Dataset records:
-- Opening Marker --

One subsystem of KBase model GCF_000829035.1, a genome-scale metabolic model of Lacticaseibacillus paracasei subsp. paracasei: 16 reactions and 5 genes.
The model file names no subsystems; reactions are grouped by the subsystem or pathway that their identifiers have in BiGG, VMH, KEGG or MetaCyc.

1. 2-methylpropanoyl-CoA:enzyme N6-(dihydrolipoyl)lysine S-(2-methylpropanoyl)transferase, EC 2.3.1.168
   Dihydrolipoamide + Isobutyryl-CoA <=> CoA + S-(2-Methylpropionyl)-dihydrolipoamide  (cytosol)
   Genes: LBPC_RS07110

2. rxn07431, EC 1.2.4.4
   Lipoamide + 2-Methyl-1-hydroxypropyl-TPP <=> TPP + S-(2-Methylpropionyl)-dihydrolipoamide  (cytosol)
   Genes: LBPC_RS07115 and LBPC_RS07120

3. rxn07434, EC 1.2.4.4
   TPP + H+ + 3MOP => CO2 + 2-Methyl-1-hydroxybutyl-TPP  (cytosol)
   Genes: LBPC_RS07120 and LBPC_RS07115

4. rxn07435, EC 1.2.4.4
   Lipoamide + 2-Methyl-1-hydroxybutyl-TPP <=> TPP + S-(2-Methylbutanoyl)-dihydrolipoamide-E  (cytosol)
   Genes: LBPC_RS07115 and LBPC_RS07120

5. rxn07433, EC 1.2.4.4
   Lipoamide + 3-Methyl-1-hydroxybutyl-TPP <=> TPP + S-(3-Methylbutanoyl)-dihydrolipoamide-E  (cytosol)
   Genes: LBPC_RS07120 and LBPC_RS07115

6. rxn07430, EC 1.2.4.4
   TPP + H+ + 3-Methyl-2-oxobutanoate => CO2 + 2-Methyl-1-hydroxypropyl-TPP  (cytosol)
   Genes: LBPC_RS07115 and LBPC_RS07120

7. rxn07432, EC 1.2.4.4
   TPP + H+ + 4MOP <=> CO2 + 3-Methyl-1-hydroxybutyl-TPP  (cytosol)
   Genes: LBPC_RS07115 and LBPC_RS07120

8. 3-methylbutanoyl-CoA:enzyme N6-(dihydrolipoyl)lysine S-(3-methylbutanoyl)transferase, EC 2.3.1.168
   Dihydrolipoamide + Isovaleryl-CoA <=> CoA + S-(3-Methylbutanoyl)-dihydrolipoamide-E  (cytosol)
   Genes: LBPC_RS07110

9. (S)-2-methylbutanoyl-CoA:enzyme N6-(dihydrolipoyl)lysine S-(2-methylbutanoyl)transferase, EC 2.3.1.168
   Dihydrolipoamide + 2-Methylbutyryl-CoA <=> CoA + S-(2-Methylbutanoyl)-dihydrolipoamide-E  (cytosol)
   Genes: LBPC_RS07110

10. L-Isoleucine:2-oxoglutarate aminotransferase, EC 2.6.1.42
   2-Oxoglutarate + L-Isoleucine <=> L-Glutamate + 3MOP  (cytosol)
   Genes: LBPC_RS10260

11. L-Valine:2-oxoglutarate aminotransferase, EC 2.6.1.42, 2.6.1.6
   2-Oxoglutarate + L-Valine <=> L-Glutamate + 3-Methyl-2-oxobutanoate  (cytosol)
   Genes: LBPC_RS10260

12. L-Leucine:2-oxoglutarate aminotransferase, EC 2.6.1.42, 2.6.1.6, 2.6.1.67
   2-Oxoglutarate + L-Leucine <=> L-Glutamate + 4MOP  (cytosol)
   Genes: LBPC_RS10260

13. acetyl-CoA:propanoyl-CoA 2-C-acetyltransferase, EC 2.3.1.16, 2.3.1.9
   Acetyl-CoA + Propionyl-CoA <=> CoA + 2-Methylacetoacetyl-CoA  (cytosol)
   Genes: LBPC_RS08810

14. (S)-3-Hydroxy-3-methylglutaryl-CoA hydro-lyase (trans-3-methylglutaconyl-CoA-forming), EC 4.2.1.18
   HMG-CoA => H2O + 3-Methylglutaconyl-CoA  (cytosol)

15. 3-Methylcrotonoyl-CoA:carbon-dioxide ligase (ADP-forming), EC 6.4.1.4
   ADP + Phosphate + H+ + 3-Methylglutaconyl-CoA => ATP + H2CO3 + Dimethylacryloyl-CoA  (cytosol)

16. 3-Methylbutanoyl-CoA:(acceptor) 2,3-oxidoreductase, EC 1.3.8.4, 1.3.99.10, 1.3.99.3
   FADH2 + Dimethylacryloyl-CoA => FAD + H+ + Isovaleryl-CoA  (cytosol)

Genes: LBPC_RS07115, LBPC_RS07120, LBPC_RS07110, LBPC_RS10260, LBPC_RS08810

Subsystem: Valine, leucine and isoleucine degradation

-- Closing Marker --

WHAT IS REQUIRED |
Among the entries, count the lines that hold "dihydrolipoyl". Reply with the count only.

SOLUTION TO THE EXERCISE |
3